For an easy ganache, combine dark chocolate and milk and microwave for 30 seconds. Whisk it together. Dip the the edges of the shortbread in the ganache after they cool and sprinkle with salt...if you like that kind of thing.


  1. My notes:

    Well I think I may have screwed something up b/c the cookie texture was not too good. Had a weird texture to it. So, I put the cookies in a container and will keep them in the fridge for a couple days and then see what they are like then. In the meantime, here are some notes:

    * We already know that my dough was too wet. Adding the step for putting flour on top helped.
    * I used salted butter, that's the only butter I had.
    * Preheating of oven instruction should come during the freezing the dough the second time so oven isn't on that long.
    * I'm guessing normal people, like me, won't have vanilla paste or maldon salt, so you may want to add alternative. I used vanilla extract and pink salt
    * You may want to say how much 1/3 cup chocolate is in case you have to buy in bars like I did. I used one all natural 3 oz (85g) bar of extreme dark chocolate 88% cocoa. It ended up being too thick and I had to add more milk (I used soy milk)
    * What's the purpose of fork holes? For dipping in ganache later or to cook through dough better?

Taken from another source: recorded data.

A KEGG organism pathway
Organism: Ehrlichia chaffeensis Osceola (Prokaryotes > Bacteria > Alphaproteobacteria > Ehrlichia)
Only part of this genome's gene assignments is listed here.

## Reactions
- 4-Hydroxybenzoate + all-trans-Polyprenyl diphosphate => 4-Hydroxy-3-polyprenylbenzoate. all-trans-Polyprenyl diphosphate + 4-Hydroxybenzoate <=> 4-Hydroxy-3-polyprenylbenzoate + Diphosphate (R05000, EC 2.5.1.39). Catalysed by 4-hydroxybenzoate polyprenyltransferase: ubiA (ECHOSC_0385).
- 2-Polyprenyl-6-hydroxyphenol => 2-Polyprenyl-6-methoxyphenol. 2-Polyprenyl-6-hydroxyphenol + S-Adenosyl-L-methionine <=> 2-Polyprenyl-6-methoxyphenol + S-Adenosyl-L-homocysteine (R08769, EC 2.1.1.222). Catalysed by 2-polyprenyl-6-hydroxyphenyl methylase / 3-demethylubiquinone-9 3-methyltransferase: ubiG (ECHOSC_0570).
- 2-Polyprenyl-6-methoxyphenol => 2-Methoxy-6-all-trans-polyprenyl-1,4-benzoquinol. 2-Polyprenyl-6-methoxyphenol + Oxygen <=> 2-Methoxy-6-all-trans-polyprenyl-1,4-benzoquinol + H2O (R12658, EC 1.14.13.-). Catalysed by 2-octaprenyl-6-methoxyphenol hydroxylase: ECHOSC_0012.
- 3-Demethylubiquinol => Ubiquinol. S-Adenosyl-L-methionine + 3-Demethylubiquinol <=> S-Adenosyl-L-homocysteine + Ubiquinol (R12657, EC 2.1.1.64). Catalysed by 2-polyprenyl-6-hydroxyphenyl methylase / 3-demethylubiquinone-9 3-methyltransferase: ubiG.
- 2-Polyprenyl-6-methoxyphenol + Oxygen <=> 2-Polyprenyl-6-methoxy-1,4-benzoquinone + H2O (R08773, EC 1.14.13.-). Catalysed by 2-octaprenyl-6-methoxyphenol hydroxylase: ECHOSC_0012.

This pathway is Ubiquinone and other terpenoid-quinone biosynthesis - Ehrlichia chaffeensis Osceola.
KEGG pathway echs00130
Class: Metabolism > Metabolism of cofactors and vitamins
TSULabcpp: Thiosulfate transport via ABC system (periplasm) | ATP [cytosol] + H2O [cytosol] + Thiosulfate [periplasm] -> ADP [cytosol] + H+ [cytosol] + Phosphate [cytosol] + Thiosulfate [cytosol] | several | 3.6.3.25 | (NOCFIE_03272 and NOCFIE_04487 and NOCFIE_04488) or (NOCFIE_03266 and NOCFIE_03270 and NOCFIE_03271 and NOCFIE_03272) or (NOCFIE_03266 and NOCFIE_03272 and NOCFIE_04487 and NOCFIE_04488) or (NOCFIE_03270 and NOCFIE_03271 and NOCFIE_03272 and NOCFIE_04486) or (NOCFIE_03272 and NOCFIE_04486 and NOCFIE_04487 and NOCFIE_04488) | -
CD2abcpp: Cadmium (Cd+2) ABC transporter (periplasm) | ATP [cytosol] + Cadmium [cytosol] + H2O [cytosol] -> ADP [cytosol] + Cadmium [periplasm] + H+ [cytosol] + Phosphate [cytosol] | several | 3.6.3.3, 3.6.3.46 | NOCFIE_02853 | -
CD2tpp: Cadmium (+2) transport in via permease (no H+) | Cadmium [periplasm] -> Cadmium [cytosol] | several | - | - | -
CD2t3pp: Cadmium (Cd+2) transport out via proton antiport (periplasm) | Cadmium [cytosol] + H+ [periplasm] -> Cadmium [periplasm] + H+ [cytosol] | several | - | NOCFIE_01077 or NOCFIE_01795 | -
COBALT2abcpp: Cobalt (Co+2) ABC transporter (periplasm) | ATP [cytosol] + Co2+ [cytosol] + H2O [cytosol] -> ADP [cytosol] + Co2+ [periplasm] + H+ [cytosol] + Phosphate [cytosol] | several | - | NOCFIE_02853 | -
COBALT2tpp: Cobalt transport in via permease (no H+) | Co2+ [periplasm] -> Co2+ [cytosol] | several | - | NOCFIE_03584 | -
COBALT2t3pp: Cobalt (Co+2) transport out via proton antiport (periplasm) | Co2+ [cytosol] + H+ [periplasm] -> Co2+ [periplasm] + H+ [cytosol] | several | - | NOCFIE_01077 or NOCFIE_01795 | -
Cobalt2abcppI: Cobalt II transport via ABC system periplasm I | ATP [cytosol] + Co2+ [periplasm] + H2O [cytosol] -> ADP [cytosol] + Co2+ [cytosol] + H+ [cytosol] + Phosphate [cytosol] | several | - | NOCFIE_03659 | -
Kabcpp: Potassium ABC transporter (periplasm) | ATP [cytosol] + H2O [cytosol] + Potassium [periplasm] -> ADP [cytosol] + H+ [cytosol] + Potassium [cytosol] + Phosphate [cytosol] | several | 3.6.3.10, 3.6.3.12 | NOCFIE_00684 or (NOCFIE_00686 and NOCFIE_00687) | -
Kt3pp: Potassium transport out via proton antiport (periplasm) | H+ [periplasm] + Potassium [cytosol] -> H+ [cytosol] + Potassium [periplasm] | several | - | NOCFIE_02160 or NOCFIE_02670 or NOCFIE_02870 or NOCFIE_03662 or NOCFIE_03993 or (NOCFIE_02128 and NOCFIE_02129 and NOCFIE_02130 and NOCFIE_02131 and NOCFIE_02132 and NOCFIE_02133) | -
Kt2pp: Potassium transport in via proton symport (periplasm) | H+ [periplasm] + Potassium [periplasm] -> H+ [cytosol] + Potassium [cytosol] | several | - | NOCFIE_03792 | -
MN2t3pp: Manganese (Mn+2) transport out via proton antiport (periplasm) | H+ [periplasm] + Manganese [cytosol] -> H+ [cytosol] + Manganese [periplasm] | several | - | NOCFIE_01077 or NOCFIE_01795 | -
MNabc_1: Manganese Mn2 transport via ABC system periplasm | ATP [cytosol] + H2O [cytosol] + Manganese [periplasm] -> ADP [cytosol] + H+ [cytosol] + Manganese [cytosol] + Phosphate [cytosol] | several | 3.6.3.35 | NOCFIE_01373 or (NOCFIE_02847 and NOCFIE_02848 and NOCFIE_02849) or (NOCFIE_02847 and NOCFIE_02848 and NOCFIE_02849 and NOCFIE_02850) | -
NI2abcpp: Nickle (Ni+2) ABC transporter (periplasm) | ATP [cytosol] + H2O [cytosol] + Nickel [cytosol] -> ADP [cytosol] + H+ [cytosol] + Nickel [periplasm] + Phosphate [cytosol] | several | 3.6.3.24 | NOCFIE_02853 | -
NI2tpp: Nickel (+2) transport in via permease (no H+) | Nickel [periplasm] -> Nickel [cytosol] | several | - | NOCFIE_03584 | -
NI2t3pp: Nickle (Ni+2) transport out via proton antiport (periplasm) | H+ [periplasm] + Nickel [cytosol] -> H+ [cytosol] + Nickel [periplasm] | several | - | NOCFIE_01077 or NOCFIE_01795 | -
NI2uabcpp: Nickel transport via ABC system (uptake, periplasm) | ATP [cytosol] + H2O [cytosol] + Nickel [periplasm] -> ADP [cytosol] + H+ [cytosol] + Nickel [cytosol] + Phosphate [cytosol] | several | 3.6.3.24 | (NOCFIE_00168 and NOCFIE_04682) or (NOCFIE_00813 and NOCFIE_04682) or (NOCFIE_00399 and NOCFIE_00400 and NOCFIE_03295) or (NOCFIE_00715 and NOCFIE_01127 and NOCFIE_04606) or (NOCFIE_00813 and NOCFIE_03295 and NOCFIE_04682) | -
ZN2abcpp: Zinc (Zn+2) ABC transporter, efflux (periplasm) | ATP [cytosol] + H2O [cytosol] + Zinc [cytosol] -> ADP [cytosol] + H+ [cytosol] + Phosphate [cytosol] + Zinc [periplasm] | several | 3.6.3.5 | NOCFIE_02853 | -
ZNabcpp: Zinc (Zn+2) transport via ABC system (periplasm) | ATP [cytosol] + H2O [cytosol] + Zinc [periplasm] -> ADP [cytosol] + H+ [cytosol] + Phosphate [cytosol] + Zinc [cytosol] | several | 3.6.3.5 | NOCFIE_01373 or (NOCFIE_01090 and NOCFIE_01091) or (NOCFIE_01090 and NOCFIE_01092) or (NOCFIE_01091 and NOCFIE_01092) or (NOCFIE_01090 and NOCFIE_01091 and NOCFIE_01092) | -
ZN2t3pp: Zinc (Zn+2) transport out via proton antiport (periplasm) | H+ [periplasm] + Zinc [cytosol] -> H+ [cytosol] + Zinc [periplasm] | several | - | NOCFIE_01077 or NOCFIE_01795 | -
Boundary reactions, extracellular space, both ways: Selenite.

    I think all in all I may have just messed this up and will do it over in a couple days. Boo :(

  2. Oh nO!!!! I'm sorry you had trouble with it. They definitely have that crumbly shortbread texture. Hmmm. Don't worry about making it again. If you had that much trouble, then we need to take another look at it.

  3. I made this today-it came out perfectly.

    Seriously. Four of my favourite things in one recipe, how can I resist?

    Anyways, I agree with the other comment-er on the vanilla paste(I used bourbon vanilla extract) and the oven preheating instructions. I do have maldon salt, but I am a salt whore, so that may not be representative of all people.

    As dough, it was pretty much the same as regular shortbread. The cookies were definetely not done at 10 minutes. Perfectly done at 14, though, but that may just be my oven. My ganache was also too thick, I ended up using close to 3 tbsp of milk.

    The cookies, however, are divine. Perfect crisp crumbly shortbread texture, and a wonderful subtlety from the olive oil. When I'm out of the shortbread cookies I want to use this dough recipe for pecan sandies-I bet that would be spectacular!

  4. oh, one other note-You may be a bit vague on the texture of the dough when you say "add more oil if it's too crumbly" I think maybe if someone doesn't know that shortbread dough is going to be frustratingly crumbly, they might end up with a dough that's too oily.